Когда машина закончила пробег и из нее выскочил летчик, Степанов невольно вскрикнул:
— Моркиляс!
Он не ошибся. Это был Леопольд Моркиляс, тот самый Моркиляс, который на Северном фронте командовал эскадрильей «курносых», а затем в тяжелом состоянии был вывезен на «Дугласе» в Валенсию.
После лечения в госпитале командование предложило Леопольду месячный отпуск. Он отказался. «Но сейчас нет должности командира эскадрильи», — сказали ему в штабе авиации. «Разве в такое время думают о должностях?

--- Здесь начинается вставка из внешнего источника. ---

312. C161 transport into the mitochondria (reversible)
   L-Carnitine [mitochondrion] + Palmitoleyl Coenzyme A [mitochondrion] + 0.0132414 prot_A2A8E7 [cytoplasm] -> Coenzyme A [mitochondrion] + Palmitoleoyl-Carnitine [mitochondrion]
   Genes: Cpt2

313. C161 transport into the mitochondria
   Coenzyme A [mitochondrion] + Palmitoleoyl-Carnitine [mitochondrion] + 0.0132414 prot_A2A8E7 [cytoplasm] -> L-Carnitine [mitochondrion] + Palmitoleyl Coenzyme A [mitochondrion]
   Genes: Cpt2

314. Carnitine octadecenoyl transferase (reversible)
   L-Carnitine [mitochondrion] + Octadecenoyl Coenzyme A (N-C18:1 Coenzyme A) [mitochondrion] + 0.0132414 prot_A2A8E7 [cytoplasm] -> Coenzyme A [mitochondrion] + L-Oleoylcarnitine [mitochondrion]
   Genes: Cpt2

315. Carnitine octadecenoyl transferase
   Coenzyme A [mitochondrion] + L-Oleoylcarnitine [mitochondrion] + 0.0132414 prot_A2A8E7 [cytoplasm] -> L-Carnitine [mitochondrion] + Octadecenoyl Coenzyme A (N-C18:1 Coenzyme A) [mitochondrion]
   Genes: Cpt2

316. C226 transport into the mitochondria (reversible)
   Cervonyl Coenzyme A [mitochondrion] + L-Carnitine [mitochondrion] + 0.0132414 prot_A2A8E7 [cytoplasm] -> Docosahexaenoylcarnitine [mitochondrion] + Coenzyme A [mitochondrion]
   Genes: Cpt2

317. C226 transport into the mitochondria
   Docosahexaenoylcarnitine [mitochondrion] + Coenzyme A [mitochondrion] + 0.0132414 prot_A2A8E7 [cytoplasm] -> Cervonyl Coenzyme A [mitochondrion] + L-Carnitine [mitochondrion]
   Genes: Cpt2

318. Beta oxidation of long chain fatty acid
   Cervonyl Coenzyme A [mitochondrion] + Coenzyme A [mitochondrion] + Water [mitochondrion] + Nicotinamide Adenine Dinucleotide [mitochondrion] + 516.832 prot_Q07417 [cytoplasm] -> Acetyl Coenzyme A [mitochondrion] + Proton [mitochondrion] + Nicotinamide Adenine Dinucleotide - Reduced [mitochondrion] + Eicosa-5,8,11,14,17-All-Cis-Pentaenoyl Coenzyme A [mitochondrion]
   Genes: Acads

319. Beta oxidation of fatty acid
   Coenzyme A [mitochondrion] + Water [mitochondrion] + Nicotinamide Adenine Dinucleotide [mitochondrion] + 47.3706 prot_Q8BJT5 [cytoplasm] + Eicosa-5,8,11,14,17-All-Cis-Pentaenoyl Coenzyme A [mitochondrion] -> Acetyl Coenzyme A [mitochondrion] + Proton [mitochondrion] + Nicotinamide Adenine Dinucleotide - Reduced [mitochondrion] + Stearidonoyl Coenzyme A [mitochondrion]
   Genes: Acadm

320. Beta oxidation of fatty acid
   5 Coenzyme A [mitochondrion] + Flavin Adenine Dinucleotide Oxidized [mitochondrion] + 5 Water [mitochondrion] + 5 Nicotinamide Adenine Dinucleotide [mitochondrion] + 20.0064 prot_Q8BJT5 [cytoplasm] + Stearidonoyl Coenzyme A [mitochondrion] -> 5 Acetyl Coenzyme A [mitochondrion] + Flavin Adenine Dinucleotide Reduced [mitochondrion] + 5 Proton [mitochondrion] + 5 Nicotinamide Adenine Dinucleotide - Reduced [mitochondrion] + Octanoyl Coenzyme A (N-C8:0 Coenzyme A) [mitochondrion]
   Genes: Acadm

321. Beta oxidation of med/long chain fatty acid
   3 Coenzyme A [mitochondrion] + 3 Flavin Adenine Dinucleotide Oxidized [mitochondrion] + 3 Water [mitochondrion] + 3 Nicotinamide Adenine Dinucleotide [mitochondrion] + Octanoyl Coenzyme A (N-C8:0 Coenzyme A) [mitochondrion] + 516.832 prot_Q07417 [cytoplasm] -> 4 Acetyl Coenzyme A [mitochondrion] + 3 Flavin Adenine Dinucleotide Reduced [mitochondrion] + 3 Proton [mitochondrion] + 3 Nicotinamide Adenine Dinucleotide - Reduced [mitochondrion]
   Genes: Acads

322. Beta oxidation of med/long chain fatty acid
   3 Coenzyme A [mitochondrion] + 3 Flavin Adenine Dinucleotide Oxidized [mitochondrion] + 3 Water [mitochondrion] + 3 Nicotinamide Adenine Dinucleotide [mitochondrion] + Octanoyl Coenzyme A (N-C8:0 Coenzyme A) [mitochondrion] + 47.3706 prot_Q8BJT5 [cytoplasm] -> 4 Acetyl Coenzyme A [mitochondrion] + 3 Flavin Adenine Dinucleotide Reduced [mitochondrion] + 3 Proton [mitochondrion] + 3 Nicotinamide Adenine Dinucleotide - Reduced [mitochondrion]
   Genes: Acadm
  S-(Hydroxymethyl)glutathione <=> S-Formylglutathione. S-(Hydroxymethyl)glutathione + NAD+ <=> S-Formylglutathione + NADH + H+ (R06983, EC 1.1.1.284). Catalysed by S-(hydroxymethyl)glutathione dehydrogenase / alcohol dehydrogenase: FBQ74_02970, FBQ74_11080.
  S-Formylglutathione <=> Formate. S-Formylglutathione + H2O <=> Formate + Glutathione (R00527, EC 3.1.2.12). Catalysed by S-formylglutathione hydrolase: fghA (FBQ74_02975).
  Molybdoenzyme molybdenum cofactor <=> Cytidylyl molybdenum cofactor. Molybdoenzyme molybdenum cofactor + CTP <=> Cytidylyl molybdenum cofactor + Diphosphate (R11582, EC 2.7.7.76). Catalysed by molybdenum cofactor cytidylyltransferase: FBQ74_09200.
  5-Oxoproline <=> L-Glutamate. ATP + 5-Oxoproline + 2 H2O <=> ADP + Orthophosphate + L-Glutamate (R00251, EC 3.5.2.9). Catalysed by 5-oxoprolinase (ATP-hydrolysing) subunit A: pxpA (FBQ74_09410).
  Propanoate <=> Propanoyl-CoA. ATP + Propanoate + CoA <=> AMP + Diphosphate + Propanoyl-CoA (R00925, EC 6.2.1.1, 6.2.1.17). Catalysed by acetyl-CoA synthetase: acs; propionyl-CoA synthetase: FBQ74_10910.
  D-Tagatose 6-phosphate <=> D-Tagatose 1,6-bisphosphate. D-Tagatose 6-phosphate + ATP <=> D-Tagatose 1,6-bisphosphate + ADP (R03236, EC 2.7.1.11). Catalysed by 6-phosphofructokinase 1: FBQ74_08560.
  D-Tagatose 6-phosphate <=> D-Tagatose 1,6-bisphosphate. CTP + D-Tagatose 6-phosphate <=> CDP + D-Tagatose 1,6-bisphosphate (R03237, EC 2.7.1.11). Catalysed by 6-phosphofructokinase 1: FBQ74_08560.
  D-Tagatose 6-phosphate <=> D-Tagatose 1,6-bisphosphate. UTP + D-Tagatose 6-phosphate <=> UDP + D-Tagatose 1,6-bisphosphate (R03238, EC 2.7.1.11). Catalysed by 6-phosphofructokinase 1: FBQ74_08560.
  D-Tagatose 6-phosphate <=> D-Tagatose 1,6-bisphosphate. ITP + D-Tagatose 6-phosphate <=> IDP + D-Tagatose 1,6-bisphosphate (R03239, EC 2.7.1.11). Catalysed by 6-phosphofructokinase 1: FBQ74_08560.
  myo-Inositol 4-phosphate <=> myo-Inositol. myo-Inositol 4-phosphate + H2O <=> myo-Inositol + Orthophosphate (R01186, EC 3.1.3.25). Catalysed by myo-inositol-1(or 4)-monophosphatase: suhB.
  N-Carbamoylputrescine <=> Putrescine. N-Carbamoylputrescine + H2O <=> Putrescine + CO2 + Ammonia (R01152, EC 3.5.1.53). Catalysed by N-carbamoylputrescine amidase: FBQ74_01750.
  4-Aminobutyraldehyde <=> 4-Aminobutanoate. 4-Aminobutyraldehyde + NADP+ + H2O <=> 4-Aminobutanoate + NADPH + H+ (R01986, EC 1.2.1.3). Catalysed by aldehyde dehydrogenase (NAD+): FBQ74_15155.
  4-Aminobutyraldehyde <=> 4-Aminobutanoate. 4-Aminobutyraldehyde + NAD+ + H2O <=> 4-Aminobutanoate + NADH + H+ (R02549, EC 1.2.1.3). Catalysed by aldehyde dehydrogenase (NAD+): FBQ74_15155.
  Agmatine <=> N1-[(S)-3-amino-3-carboxypropyl]agmatine. N1-[(S)-3-amino-3-carboxypropyl]agmatine + NADP+ + H2O <=> Agmatine + L-Aspartate 4-semialdehyde + NADPH + H+ (R13291, EC 1.5.1.55). Catalysed by carboxyaminopropylagmatine dehydrogenase: FBQ74_04160.
  N1-[(S)-3-amino-3-carboxypropyl]agmatine <=> N1-(3-Aminopropyl)agmatine. N1-[(S)-3-amino-3-carboxypropyl]agmatine <=> N1-(3-Aminopropyl)agmatine + CO2 (R13284, EC 4.1.1.127). Catalysed by carboxyaminopropylagmatine decarboxylase: nspC (FBQ74_04155).
  3,4-Dihydroxymandelaldehyde <=> 3,4-Dihydroxyphenylethyleneglycol. 3,4-Dihydroxyphenylethyleneglycol + NAD+ <=> 3,4-Dihydroxymandelaldehyde + NADH + H+ (R04880, EC 1.1.1.1). Catalysed by S-(hydroxymethyl)glutathione dehydrogenase / alcohol dehydrogenase: FBQ74_02970, FBQ74_11080.
  L-Glutamate 5-semialdehyde <=> L-Glutamate. L-Glutamate 5-semialdehyde + NAD+ + H2O <=> L-Glutamate + NADH + H+ (R00245, EC 1.2.1.88). Catalysed by RHH-type transcriptional regulator, proline utilization regulon repressor / proline dehydrogenase / delta 1-pyrroline-5-carboxylate dehydrogenase: putA.
  3'-Phosphoadenylyl sulfate <=> Adenylyl sulfate. 3'-Phosphoadenylyl sulfate + H2O <=> Adenylyl sulfate + Orthophosphate (R00508, EC 3.1.3.7). Catalysed by 3'(2'), 5'-bisphosphate nucleotidase: cysQ (FBQ74_11840), cysQ (FBQ74_16620).
  Parapyruvate <=> Pyruvate. Parapyruvate <=> 2 Pyruvate (R00008, EC 4.1.3.17). Catalysed by 4-hydroxy-4-methyl-2-oxoglutarate aldolase: FBQ74_01830.
  D-Galactose <=> D-Tagatose (R13545, EC 5.3.1.4). Catalysed by L-arabinose isomerase: araA.
  Arabinan <=> L-Arabinose. Arabinan + H2O <=> Arabinan + L-Arabinose (R01762, EC 3.2.1.55). Catalysed by alpha-L-arabinofuranosidase: FBQ74_03090.
  Lactose <=> alpha-D-Glucose + D-Galactose. Lactose + H2O <=> alpha-D-Glucose + D-Galactose (R01678, EC 3.2.1.23). Catalysed by beta-galactosidase: FBQ74_07670.
  sn-Glycerol 3-phosphate <=> Glycerone phosphate. sn-Glycerol 3-phosphate + NAD+ <=> Glycerone phosphate + NADH + H+ (R00842, EC 1.1.1.94). Catalysed by glycerol-3-phosphate dehydrogenase (NAD(P)+): gpsA (FBQ74_15455).

This pathway is Metabolic pathways - Salinimonas iocasae.
KEGG pathway salk01100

Пошлите меня в любую эскадрилью рядовым летчиком», — ответил Моркиляс. Его направили на аэродром в Реусе, где заканчивалось формирование новой эскадрильи И-15, командиром которой был уже назначен Хаун Комас, в прошлом ведомый Моркиляса на Северном фронте.
Серов и Степанов несколько раз побывали в Реусе, помогая быстрее ввести молодых летчиков в строй. Теперь эскадрилья Хуана Комаса уже участвовала в боях. Базировалась она всегда в нескольких километрах от Бахаралоса…
— Лечу и чувствую, что в баках сухо, вот и завернул к вам. Не пожалеешь бензина, Эухенио? — улыбаясь, спросил Моркиляс.
— Куда ж его заливать? — кивнул на изуродованную машину Степанов. — Где это тебя так потрепали?
— Над Бельчите. Пришлось из боя выходить. А но дороге еще «фиата» встретил. Ну, он от меня не ушел.
Рыцарев, успевший бегло оглядеть «чато», успокоил испанца:
— Обтянут самолет полотном, покрасят, и будет как новый. С Серовым был такой же случай, за два дня его истребитель поставили на ноги…
Рыцарев не успел закончить — из облаков вынырнул Ю-86. Развернувшись над аэродромом, он ушел в сторону Сарагосы.
— Разведчик! Второй раз сегодня к нам пожаловал. Нужно занимать готовность номер один, — встревожился Рыцарев.
— Ракету! — скомандовал Степанов.
Заняв место в кабине истребителя, Евгений с удивлением увидел у самолета Моркиляса бензозаправщик и оружейников. «Неужели он думает лететь?».
Из облаков вновь вынырнул «юнкерс» с приглушенными моторами. Навстречу воздушному разведчику взлетели Финн и Мастеров. И тут же в просвете облаков показалась девятка Ю-86. Мешкать было нельзя. Ракеты и эскадрилья звеньями пошла в воздух.
Остывший двигатель истребителя Степанова никак не запускался. С отчаянием смотрел он вслед взлетевшим товарищам. Последним с Бахаралоса в воздух ушло звено Николая Соболева. На своем покалеченном само лете взлетел и Леопольд Моркиляс.
Бомбардировщики медленно наплывали на аэродром, Степанов выскочил из кабины.